La lealtad es la fidelidad en grado máximo, cumplir siempre y, con honor y gratitud, no dar la espalda ante otras personas a la que se les ha prometido esa defensa. Aunque muchas veces solemos confundir lealtad con sumisión, sometimiento e incluso dependencia.
Ser leal es una virtud, tus amigos sabrán que siempre podrán contar contigo y tus enemigos que no defraudaras a quien muestras esa fidelidad, saben que dan en saco roto con sus ataques y que recibirás los golpes sin poner mala cara, algunas veces hasta sintiéndote satisfecho y orgulloso de saber mantener esa lealtad a la que te has comprometido.
Pero ¿hasta cuándo debe mantenerse? Porque es muy fácil pedir lealtad y luego descargar los “marrones” y los “malos rollos” sobre la persona a la que has pedido fidelidad ¿Se debe mantener por siempre? O se debe pedir el mismo grado de lealtad a la otra persona.
Cuando has sufrido en tus propias carnes la lealtad, cuando has llegado a defender lo indefendible por mantener esa fidelidad y la otra parte no ha respondido con igualdad, el pacto debe estar, al menos, en peligro.
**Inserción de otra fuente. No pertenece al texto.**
Gut microbiome atlas model msp_0780: Cysteine and methionine metabolism
Organism: unclassified Lachnoclostridium (metagenomic species pangenome msp_0780)
24 reactions.
The model file names no subsystems; reactions are grouped by the subsystem or pathway that their identifiers have in BiGG, VMH, KEGG or MetaCyc.

reaction | equation | compartment | EC | gene rule | PMID
rxn00143: S-Adenosyl-L-homocysteine homocysteinylribohydrolase | H2O + S-Adenosyl-homocysteine <-> Adenine + S-Ribosylhomocysteine | cytosol | 3.2.2.9 | - | -
rxn01021: Methylthioadenosine methylthioribohydrolase | H2O + 5-Methylthioadenosine <-> Adenine + 5-Methylthio-D-ribose | cytosol | 3.2.2.16, 3.2.2.9 | - | -
rxn00423: serine O-acetyltransferase | Acetyl-CoA + L-Serine -> CoA + O-Acetyl-L-serine | cytosol | 2.3.1.30 | - | -
rxn00649: O3-Acetyl-L-serine acetate-lyase (adding hydrogen sulfide) | H2S + O-Acetyl-L-serine -> Acetate + H+ + L-Cysteine | cytosol | 2.5.1.47, 2.5.1.65, 4.2.99.8 | - | -
rxn02302: O-Acetyl-L-homoserine succinate-lyase (adding cysteine) | L-Cysteine + O-Acetyl-L-homoserine <-> Acetate + Cystathionine | cytosol | 2.5.1.49, 4.2.99.9 | - | -
rxn00566: L-Cysteine L-homocysteine-lyase (deaminating) | H2O + L-Cysteine -> NH3 + Pyruvate + H2S | cytosol | 4.1.99.1, 4.4.1.1, 4.4.1.8 | - | -
rxn01735: L-Cystine Lysteine-lyase (deaminating) | H2O + L-Cystine <-> NH3 + Pyruvate + Thiocysteine | cytosol | 4.4.1.1, 4.4.1.8 | - | -
rxn00952: O-Acetyl-L-homoserine acetate-lyase (adding methanethiol) | H2S + O-Acetyl-L-homoserine -> Acetate + H+ + Homocysteine | cytosol | 2.5.1.49, 4.2.99.8, 4.2.99.10 | - | -
rxn00693: 5-Methyltetrahydrofolate:L-homocysteine S-methyltransferase | 5-Methyltetrahydrofolate + Homocysteine -> L-Methionine + Tetrahydrofolate | cytosol | 2.1.1.13, 2.1.1.14 | - | -
rxn00126: ATP:L-methione S-adenosyltransferase | H2O + ATP + L-Methionine <-> Phosphate + PPi + S-Adenosyl-L-methionine | cytosol | 2.5.1.6 | - | -
rxn00456: L-Methionine methanethiol-lyase (deaminating) | H2O + L-Methionine <-> NH3 + 2-Oxobutyrate + MTTL | cytosol | 4.4.1.11 | - | -
rxn05108: 2-keto-4-methylthiobutyrate transamination | L-Glutamate + 4-methylthio 2-oxobutyrate <-> 2-Oxoglutarate + L-Methionine | cytosol | 2.6.1.5, 2.6.1.57 | - | -
rxn00647: L-Cysteine:2-oxoglutarate aminotransferase | 2-Oxoglutarate + L-Cysteine <-> L-Glutamate + Mercaptopyruvate | cytosol | 2.6.1.3, 2.6.1.1 | - | -
rxn01757: L-Cysteate:2-oxoglutarate aminotransferase | 2-Oxoglutarate + L-Cysteate <-> L-Glutamate + 3-Sulfopyruvate | cytosol | 2.6.1.1 | - | -
rxn01906: 3-Sulfino-L-alanine:2-oxoglutarate aminotransferase | L-Glutamate + 3-Sulfinopyruvate -> 2-Oxoglutarate + 3-Sulfinoalanine | cytosol | 2.6.1.1 | - | -
rxn02228: 3-Mercaptolactate:NAD+ oxidoreductase | NADH + H+ + Mercaptopyruvate -> NAD + 3-Mercaptolactate | cytosol | 1.1.1.27 | - | -
rxn05957: O-Succinyl-L-homoserine succinate-lyase (adding cysteine) | H2S + O-Succinyl-L-homoserine -> Succinate + H+ + Homocysteine | cytosol | 2.5.1.48, 4.2.99.9, 2.5.1.- | - | -
rxn00645: L-Cysteine:oxygen oxidoreductase | O2 + L-Cysteine -> H+ + 3-Sulfinoalanine | cytosol | 1.13.11.20 | - | -
rxn00426: L-Serine hydro-lyase (deaminating) | L-Serine <-> H2O + Dehydroalanine | cytosol | 4.3.1.17 | - | -
rxn01303: Acetyl-CoA:L-homoserine O-acetyltransferase | Acetyl-CoA + L-Homoserine -> CoA + O-Acetyl-L-homoserine | cytosol | 2.3.1.31 | - | -
rxn06078: O-Acetyl-L-homoserine acetate-lyase (adding methanethiol) | H2S2O3 + O-Acetyl-L-homoserine + trdrd -> Acetate + Sulfite + Homocysteine + trdox | cytosol | 2.5.1.49 | - | -
rxn01304: Succinyl-CoA:L-homoserine O-succinyltransferase | Succinyl-CoA + L-Homoserine -> CoA + O-Succinyl-L-homoserine | cytosol | 2.3.1.46 | - | -
rxn00740: O-Succinyl-L-homoserine succinate-lyase (adding cysteine) | H2O + O-Succinyl-L-homoserine -> NH3 + Succinate + H+ + 2-Oxobutyrate | cytosol | 2.5.1.48, 4.2.99.9 | - | -
rxn07450: L-cysteate bisulfite-lyase (deaminating) | H2O + L-Cysteate -> NH3 + Pyruvate + Sulfite | cytosol | 4.4.1.25 | - | -
Organism: Inmirania thermothiophila. Proteins placed by automatic annotation (unreviewed entries).

Sub-pathway: 2-hydroxy-3-oxobutyl phosphate from D-ribulose 5-phosphate
Step 1 of 1: 3,4-dihydroxy-2-butanone-4-phosphate synthase (EC 4.1.99.12). Genes: ribB (EDC57_0879, A0A3N1Y812)
  D-ribulose 5-phosphate = (2S)-2-hydroxy-3-oxobutyl phosphate + formate + H(+) [RHEA:18457]

Sub-pathway: 5-amino-6-(D-ribitylamino)uracil from GTP
Step 2 of 4: diaminohydroxyphosphoribosylaminopyrimidine deaminase (EC 3.5.4.26); 5-amino-6-(5-phosphoribosylamino)uracil reductase (EC 1.1.1.193). Genes: EDC57_0877 (A0A3N1Y822)
  2,5-diamino-6-hydroxy-4-(5-phosphoribosylamino)-pyrimidine + H2O + H(+) = 5-amino-6-(5-phospho-D-ribosylamino)uracil + NH4(+) [RHEA:21868]
  5-amino-6-(5-phospho-D-ribitylamino)uracil + NADP(+) = 5-amino-6-(5-phospho-D-ribosylamino)uracil + NADPH + H(+) [RHEA:17845]

Sub-pathway: riboflavin from 2-hydroxy-3-oxobutyl phosphate and 5-amino-6-(D-ribitylamino)uracil
Step 1 of 2: 6,7-dimethyl-8-ribityllumazine synthase (EC 2.5.1.78). Genes: ribH (EDC57_0880, A0A3N1YC57)
  (2S)-2-hydroxy-3-oxobutyl phosphate + 5-amino-6-(D-ribitylamino)uracil = 6,7-dimethyl-8-(1-D-ribityl)lumazine + phosphate + 2 H2O + H(+) [RHEA:26152]

Pathway: riboflavin biosynthesis (cofactor biosynthesis) in Inmirania thermothiophila.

Ya pasó hace unos años, se firmaron pactos y se prometió lealtad, no fue bien. Se cumplió sólo en parte y la mayor pérdida fue para el que más defendió al otro. Algunos que se parapetaron y dejaron que se “comiera todos los marrones” el otro en aras de una pretendida lealtad que no fue. Ahora está volviendo a pasar en clave local, con otros, pero está ocurriendo.
La lealtad es una virtud, cierto, pero cuando ésta hace que pierdas la más alta de las virtudes, la fidelidad hacia los tuyos, cuando pone en peligro a tu propia familia… ahí debes parar. Ya está bien de que siempre paguen los mismos, por los mismos errores y lo vuelvan a perder todo. Mientras otros se van sin un rasguño y sólo aparecen a la hora del elogio. Aprendamos.